Of de Nieuwe en Oude Wetering bij de gemiddelde Zwollenaar nu gelijk beelden van herkenning oproept, ik weet het niet. ’t Verschil is, in mijn herinnering, dat bij de Oude slechts aan één kant een waterwegje loopt en bij de Nieuwe aan beide zijden.
Ik had er eigenlijk nooit iets te zoeken tot ik, voor een buitenactiviteit, een puzzeltocht op de fiets heb uitgezet die begon op de Turfmarkt en in Westenholte moest eindigen. Zo kwam ik in de Mastenbroekerpolder terecht. Als Zwollenaar met Friese voorvaderen moet ik bekennen dat het vlakke landschap daar me erg aanspreekt.

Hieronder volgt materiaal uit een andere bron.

EMBL GEMs Halomonas desiderata SP1: Exchange and demand reactions
Organism: Halomonas desiderata SP1
223 reactions.

Boundary reactions, extracellular space, both ways: D-Glucose; H2O; 1,4-alpha-D-glucan; H+; 2-Phosphoglycolate; L-Leucine; 3 Hydroxyphenylacetic acid; 3-Hydroxypropanoate; L-alanine-D-glutamate-meso-2,6-diaminoheptanedioate; 4-Hydroxyphenylacetaldehyde; L-Alanine; 4-Hydroxy-L-threonine; Chloride; L-alanine-D-glutamate-meso-2,6-diaminoheptanedioate-D-alanine; 5-Dehydro-D-gluconate; Dextrin; L-Arabinose; 4-Aminobutanoate; Acetoacetate; Acetaldehyde; Acetate; Choline; Phosphate; O-Acetyl-L-serine; R Acetoin; Adenosine; Ammonium; Adenine; Acetamide; Agmatine; L-Malate; D-Alanyl-D-alanine; L-Asparagine; L-Cysteine; D-Alanine; L-Glutamine; Glycine; L-Serine; L-Threonine; L-Arginine; Allantoin; Cys-Gly; Maltose; Maltotriose; N-Acetyl-D-glucosamine(anhydrous)N-Acetylmuramic acid; D Arabinose; Fe3+; L-Lysine; Ornithine; L-Aspartate; L-Phenylalanine; Arsenite; Arsenate; Potassium; L-Proline; Cellobiose; Methanol; Butanesulfonate; Butyrate (n-C4:0); Benzoate; Calcium; Choline sulfate; N,N'-diacetylchitobiose; Citrate; Magnesium; Mn2+; Co2+; Zinc; Succinate; Formate; Cold adapted KDO(2)-lipid (A); Oxalate; CO2; Cu2+; Cu+; Cyanate; O2; D-Cysteine; L-Glutamate; Cytidine; Diacetyl; Deoxyadenosine; Decanoate (n-C10:0); Deoxycytidine; Dodecanoate (n-C12:0); Dihydroxyacetone; D-Lactate; Dimethyl sulfide; Dimethyl sulfoxide; D-Serine; Deoxyuridine; D-Galacturonate; Hexadecanoate (n-C16:0); Hexadecenoate (n-C16:1); Octadecanoate (n-C18:0); Octadecenoate (n-C18:1); Tetradecanoate (n-C14:0); Ethanolamine; Ethanol; H2; Formaldehyde; Fe2+; Enterochelin; Fe-enterobactin; D-Fructose; D-Fructuronate; Fumarate; Sn-Glycero-3-phosphocholine; Sn-Glycero-3-phosphoethanolamine; Glycerophosphoglycerol; Sn-Glycero-3-phospho-1-inositol; Glycerophosphoserine; D-Galactonate; Reduced glutathione; D-Gluconate; D-Glucuronate; Glycerol 3-phosphate; Glycine betaine; Glycerol 2-phosphate; Glycolate; Glycerol; 4-Amino-4-deoxy-L-arabinose modified core oligosaccharide lipid A (G. metallireducens, variant 1); Oxidized glutathione; Hydrogen peroxide; Guanine; Hydrogen sulfide; Protoheme; L-Histidine; L-Homoserine; 4-Hydroxyphenylacetate; Hypoxanthine; Hexanoate (n-C6:0); Taurine; Isobutyrate; L-Isoleucine; Indole; Myo-Inositol; KDO(2)-lipid IV(A); Lactose; L-alanine-L-glutamate; KDO(2)-lipid (A); L-Lactate; D-Malate; Maltoheptaose; Maltohexaose; Maltopentaose; Maltotetraose; D-Mannose; Two linked disacharide pentapeptide murein units (uncrosslinked, middle of chain); Two disacharide linked murein units, pentapeptide crosslinked tetrapeptide (A2pm->D-ala) (middle of chain).
Boundary reactions, extracellular space, both ways: Three disacharide linked murein units (pentapeptide crosslinked tetrapeptide (A2pm->D-ala) tetrapeptide corsslinked tetrapeptide (A2pm->D-ala)) (middle of chain); Two disacharide linked murein units, tetrapeptide corsslinked tetrapeptide (A2pm->D-ala) (middle of chain); Three disacharide linked murein units (tetrapeptide crosslinked tetrapeptide (A2pm->D-ala) & tetrapeptide corsslinked tetrapeptide (A2pm->D-ala)) (middle of chain); Two linked disacharide pentapeptide and tetrapeptide murein units (uncrosslinked, middle of chain); Two linked disacharide tetrapeptide murein units (uncrosslinked, middle of chain); Two linked disacharide tetrapeptide and tripeptide murein units (uncrosslinked, middle of chain); Two linked disacharide pentapeptide and tripeptide murein units (uncrosslinked, middle of chain); Melibiose; L-Methionine; Molybdate; Methanesulfonate; Nitrous oxide; Nicotinate; NMN; Nitrite; Nitrate; Nitric oxide; Uridine; Oxaloacetate; Undecaprenyl diphosphate galactose-rhamnose-mannose-abequose-acetyl; Octanoate (n-C8:0); Phenylacetaldehyde; Phenylacetic acid; (R)-Pantothenate; Propionate (n-C3:0); L-Prolinylglycine; Putrescine; Pyridoxamine; Pyridoxine; Pyruvate; Quinate; Sulfate; L-Tryptophan; L-Tyrosine; L-Valine; Raffinose; Spermidine; Urea; D-Ribose; Salmochelin-S4-Fe-III; Salmochelin-S4; Sulfite; Sulfur; Sucrose; D-tartrate; L-tartrate; Tetrathionate; Thiamin; Thymidine; Trimethylamine; Trimethylamine N-oxide; Toluene; Trehalose; Thiosulfate; Tetradecenoate (n-C14:1); Tyramine; Uracil; Vanillate; Xanthine; Xanthosine; Xylan (12 backbone units, 3 glcur side chain); Xylan (4 backbone units, 1 glcur side chain); Xylan (8 backbone units, 2 glcur side chain); D-Xylose; L-Xylulose.
Boundary reactions, cytosol, leaves the system: 2-Octaprenyl-6-hydroxyphenol; P-Cresol; 4-Hydroxy-benzyl alcohol; 5'-deoxyribose; Bis-molybdopterin guanine dinucleotide; 4-hydroxy-5-methyl-3(2H)-furanone; Lipoate (protein bound); Siroheme.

Veel watertjes, je zou er goed kunnen fierljeppen, en weidse uitzichten. In Friesland ligt alles alleen niet zo kaarsrecht als de wegen en de sloten hier.
De Mastenbroekerpolder heb ik ook leren kennen door mijn ouders die in de jaren negentig in Westenholte woonden en als liefhebber van de hengelsport in die watertjes verscheidene favoriete stekjes hadden. Soms zochten we ze op, als ze er zaten, en zo leerden we de polder kennen.
Moeder had haar ‘visscholing’ aan de Turfkade in Bolsward gehad en viste toen uitsluitend met een bolletje brood als aas. Mijn vader viste echter met maden en moest die voor moeders aan het haakje doen. Naarmate ze ouder werden moest vader steeds meer werk voor zijn grote liefde verzetten en dat deed hij als vanzelf.
Soms gingen ze een hele dag vissen. Dat gebeurde meestal in de Beukersgracht langs de Blauwehandsweg, richting Giethoorn. Waarom daar? Gezien hun leeftijd, beiden ver in de 70, was dat makkelijk, ze konden er met hun auto komen.
Eenmaal ter plekke, klapte vaders de stoeltjes en een tafeltje uit, moeder pakte de etenswaren uit en wachtte totdat vaders haar hengel helemaal visklaar had. Moeders gooide in en ging daarna op een stoeltje zitten dat onverwachts in het gras wegzakte, waardoor zij langzaam maar zeker de Beukersgracht in gleed.
Vaders trok haar rap op de wal, wikkelde moeder in een plaid, gooide de hengels en bijbehoren op de achterbank en jakkerde naar huis, zogezegd met de smoor in. Want weg was zijn dagje vissen.
Mijn moeder echter stapte thuis onder de douche, trok droge kleren aan, kwam naar beneden sprak tegen vaders: “Kom Harry, we gaan weer terug!” Die reed even later, trots als een pauw op zo’n vrouw, terug naar het stekkie.